We’ve still been getting our CSA, and we’ve still been eating our vegetables. I just haven’t been blogging. I expected summer to be a carefree blogfest during which I would write to you about my crazy CSA concoctions, how we’re smashing our debt to pieces, and how, as we approach the one year anniversary of closing on our first home, I finally have our house exactly the way we want it.
Since my last post was July 16, work starts in 12 short days, and school starts in 15 days, I’m concluding that things aren’t going to work out how I planned. Luckily, I’ve discovered some great things to do with our veggies–even the ones that I like to let wilt at the bottom of the fridge and throw away on Tuesday nights or cram into a smoothie on Wednesday morning. We’re making headway on our debt. And although there are lots of things I still want to do around the house, the projects that I have gotten done have cleared out a lot of clutter and will make a big difference in day-to-day life. And it’s not as if I haven’t done any blogging. I actually passed by my 100th post while blogging about our fabulous anniversary trip.
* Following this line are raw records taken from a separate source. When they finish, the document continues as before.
Organism: Mus musculus
Source: Enrichr library Allen Brain Atlas
Set type: genes expressed above or below the brain average in a brain structure
Resource: http://www.brain-map.org/

Up-regulated or higher (301):
Prr15l, Chmp4c, B4galt2, Coro1c, Tfe3, Hspa1l, Glra3, Ccl24, Tnfrsf12a, Kdm4b, Slc13a5, Alx1, Gdf1, Fgr, Msgn1, Wfikkn2, Hinfp, Dennd4b, Negr1, Fbxo43, Ap2m1, Igfals, Tubg2, C4ORF47, Gata3,
Mrpl52, Blcap, C19ORF68, Ildr1, Tmem219, Krt27, S100g, Lime1, Stmn3, Srd5a2, Nab1, Bcl9l, Bmper, Fcer2a, Aldh18a1, Rax, Ift56, Wnt5a, Gnas, Tmem120b, Mlxipl, Tmlhe, Pkig, Lonrf3, Synpr,
Smyd3, Lypd1, Mst1r, Ccna2, F8, Marcksl1, Tox3, Il17a, Scn5a, Gfod2, Washc1, Csnk2a2, Dhcr7, Gps2, C9ORF85, C12ORF50, Rasa1, Eipr1, Bbs2, Dhrs11, Cblc, Klk12, Slc43a1, Adgrf4, Kti12,
Nr2f1, Cdh16, Engase, Nme3, Avp, Gngt2, Tnfaip3, Hoxa4, Psme1, Ift27, Med11, Wdr19, Rmnd1, Ucp2, Ankmy2, Otud6a, Gas1, Ilkap, Pld2, Trmt6, Acvrl1, Tuba1b, Trim26, Pias4, Tacr1,
Eif4ebp3, Fjx1, Galnt11, Aimp2, Eif4enif1, ZNF483, Mrgprx2, Stac2, Vrk2, Gmfb, Flvcr1, SLC22A24, Zbtb34, Erh, Mrpl27, Mapk9, Sim1, Hoxb1, Riok3, Klhl18, Tmem97, Aurkc, Oma1, Exosc5, Slc52a2,
Gfm2, Pex5, Gnpat, Tbc1d10b, Rnf167, Npy2r, C4ORF26, Sfxn1, Runx1t1, Mios, Spem1, Trib2, Ccl11, Myh11, Lrrc25, Npas4, Papola, Slain1, Ccdc42, Tceal9, Hdgf, Pnck, Ebf4, Tmem128, Tfr2,
Ccdc159, Bdh2, Spink1, Rars2, Sstr1, Fbxo8, Pcdha4, Egln2, Pum1, Slc67a2, Get4, Mn1, Ciao2a, Gtf2f2, Ssr4, Atxn1, Mucl3, Eif2b2, Mab21l1, Rbm19, Erlin1, Cyb5rl, Pigm, Ifnar1, Rps19,
Pnmt, Kcnk13, Mc4r, Klhl36, Wtip, Cav1, Phlda1, Dll4, Dicer1, Cxcl16, Tomm6, Dsg1a, Garin1b, Slc31a2, Nfxl1, Npas3, Il4ra, Rnpepl1, Fahd1, Baz1b, Rdh12, Rtl3, Myh4, Mrps5, Grin1,
Arl4a, Foxj3, Btg4, Lgals12, Cbx5, Crk, Itih5, Rin2, Ilf2, Eefsec, Ankrd34a, Rufy1, Prss21, N4bp1, Nme4, Kctd19, Sgcd, Abhd5, Necab2, Vegfa, Lrrc69, Slc16a8, Pglyrp3, Cd209a, Tmc4,
Dact1, Mms22l, Rhbdf2, C5ORF42, Gtf2h1, Aldh3b1, Ino80, Tekt3, Antxr2, KIAA2022, Rnf183, C10ORF35, Inmt, Camk2d, Dnajb12, Six1, Lta4h, Zfp524, Nup160, Cep250, Rbm6, Nr2e1, Cyb5b, Tjp1, Hook3,
Dlg5, Zfp354a, Gpr85, Lcmt1, Hip1, Insyn2a, Kcnv2, Plekha1, Gadd45b, Txndc11, Mia2, Zfr, Rad54l, Proc, Rsph4a, Deup1, Rrm1, Ripply3, Cd163, Eps8l1, Fis1, Ppm1m, Arr3, Smc5, Fli1,
Akap3, Slpi, Armc7, Mrps31, Itfg1, Ror2, Plk4, Snip1, Ccdc25, Pllp, Ccin, Sptlc1, Dmrtb1, Usp36, Cdo1, Kprp, Cuzd1, Psma7, Aadac, Cpa3, Moap1, Il2rg, Ormdl3, Aurkb, Ap3d1,
Pnlip

Down-regulated or lower (300):
Abca6, Acyp1, Adgrd1, Adipor2, Aifm3, Ak4, Amn, Angpt4, Arsj, Asb14, Avpr2, B3galnt2, Bach2, Best1, Brdt, C11ORF97, C14ORF166, C15ORF27, C16ORF86, C17ORF74, C22ORF23, C3ORF20, C8ORF76, Cabp4, Cabyr,
Camsap1, Carmil1, Casp9, Catsperg2, Ccdc116, Cd3g, Cdkl1, Cenpo, Chchd1, Chtf18, Cib3, CLCA4, Cldn22, Cnn3, Col15a1, Col8a1, Cox4i2, Cpvl, Crybb2, Ctla4, Ctrc, Cxcl3, CXORF23, Cyp39a1, Dand5,
Dcun1d1, Dexi, Dguok, Dmrta1, Dnajc5g, Dynlt5, Dytn, E4f1, Ehmt1, Eif1b, Eif3k, Eml3, Enpep, Etfb, Eya4, Fam117a, Fam135a, Fam174a, Fam8a1, Fam98b, Fbxl17, Fbxo24, Fcrla, Fgf5, Folr2,
Fsip2, Fut4, Galc, Garin5a, Gatad2a, Gemin5, Gga3, Glb1l3, Gnb3, Golt1a, Gpbp1l1, Gpr3, Gpr4, Gpx2, Grm6, Gys1, Hao2, Has2, Hc, Hdhd3, Hdx, Helq, Hexim2, Cpd, Hus1b,
Hvcn1, Iah1, Idua, Iho1, Il15ra, Il36a, Itfg2, Itgad, Itgb1bp1, Itpkb, Jrkl, Kcnk7, Kcp, KIAA0391, KIAA1751, Kif26a, Kifc3, Klhl34, Krt6b, Lcn12, Letm2, Lgals3bp, Lif, Llgl1, LOC102723899,
Lvrn, Mageb5, Marchf11, Mars2, Matn3, Mccc1, Mcm2, Med18, Mep1b, Mettl1, Mettl5, Mlana, Mocs3, Mrpl34, Mrpl47, Msl1, Msx1, Mthfd1, Mutyh, Myo1d, Naaladl1, Nanos3, Nbeal2, Ndufc1, Nfe2l3,
Nipal1, Nkd1, Nmral1, Nprl3, Nr2e3, Nt5dc1, Ntn4, Or2b11, Or4k5, Or52b4, Or6k2, Ostn, Ovgp1, Pafah1b3, Pak1ip1, Paqr8, Pcbd2, Pcgf3, Pcid2, Pdcd1, Pdp2, Pex26, Pgc, Phf8, Phlpp1,
Pin1, Pkn3, Pla2g1b, Pla2g4f, Plaa, Pnliprp1, Pold4, Polr1f, Popdc1, Pptc7, Prdm6, Prkra, Prmt7, Prr18, Prr5l, Psmb2, Pter, Ptger1, Ptprm, Pudp, Pus3, Pus7l, Pusl1, Rab39b, Rd3,
Rdh14, REG1B, Rgs6, Rgs9bp, Rhpn1, Rigi, Rin3, Rinl, Rnf20, Ros1, Rrp15, Rsad2, Rtkn2, Rwdd3, S100a4, Scand1, Scgb1a1, Scgn, Sec24a, Sec24b, Sema4a, Sema7a, Septin2, Sgo2a, Sh2d1b1,
Skic3, Slc10a1, Slc13a1, Slc15a3, Slc16a12, Slc20a1, Slc22a15, Slc22a4, Slc2a2, Slc35d2, Slc39a14, Slc5a12, Slc61a1, Smarcd2, Smc2, Snrnp35, Sp1, Spef1, Srd5a3, Ssu72, Stard5, Stk38l, Stox1, Stra6, Syce1,
TAS2R1, Tas2r138, TAS2R7, Tbx22, Tektl1, Thsd4, Tiparp, Tlr1, Tlr5, Tmc3, Tmem245, Tmem71, Tmem74, Tmem95, Tonsl, Tpd52l2, Tspan11, Txndc17, Tyw1, Ube3c, Ubqln3, Ubxn7, Ugcg, Upf2, Utp3,
Vangl1, Veph1, Vhl, Wfikkn1, Wnt6, Wnt8b, Xkr5, Xpc, Xrra1, Zbtb40, Zbtb42, Zdhhc16, Zfc3h1, Zfp1, Zfp354b, Zfp36l2, Zfp407, ZNF266, ZNF395, ZNF519, ZNF707, ZNF804B, Znrf4, Zswim5, Zup1

Set: Nucleus of the lateral olfactory tract, layer 3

It seemed a little sacriligious not to stop and do a commemorative post, but I didn’t notice till I was at #101.
Because I’m sure you’re dying to know my CSA price statistics, I won’t make you wait any longer.
Week 5: 6 lbs 15 oz, $1.80/lb (Holy Smokes!)
Week 6: 4 lbs 1 oz, $3.06/lb
Week 7: 4 lbs 1 oz, $3.06/lb
Week 8: 3 lbs 15 oz, $3.17/lb
Average price of produce this summer: $3.37/lb
So far, I’m fairly pleased with what we’ve gotten for our money. Throughout the summer, we’ve let a lot of kale and collard greens go to waste. I got a little burnt out on green smoothies early on, and I don’t like cooked greens. Last fall, I was reading an issue of Vegetarian Times and discovered that you can use greens like kale and collards to make wraps. I assumed they’d be to hearty and that only lettuce would work. So, a few weeks ago, I searched online and recovered the recipe. It required a few ingredients that I don’t keep on hand, but I liked these and they’re a fairly painless way to eat my greens so I think the odd ingredients were worth it.
Ginger-Miso Yam Wraps
1. Preheat oven to 400°F. Cut thin slice off both ends of yams, and poke skins with knife in several places. Bake 50 minutes, or until soft, turning once. Halve yams, and scoop flesh into bowl. Mash in miso and peanut butter.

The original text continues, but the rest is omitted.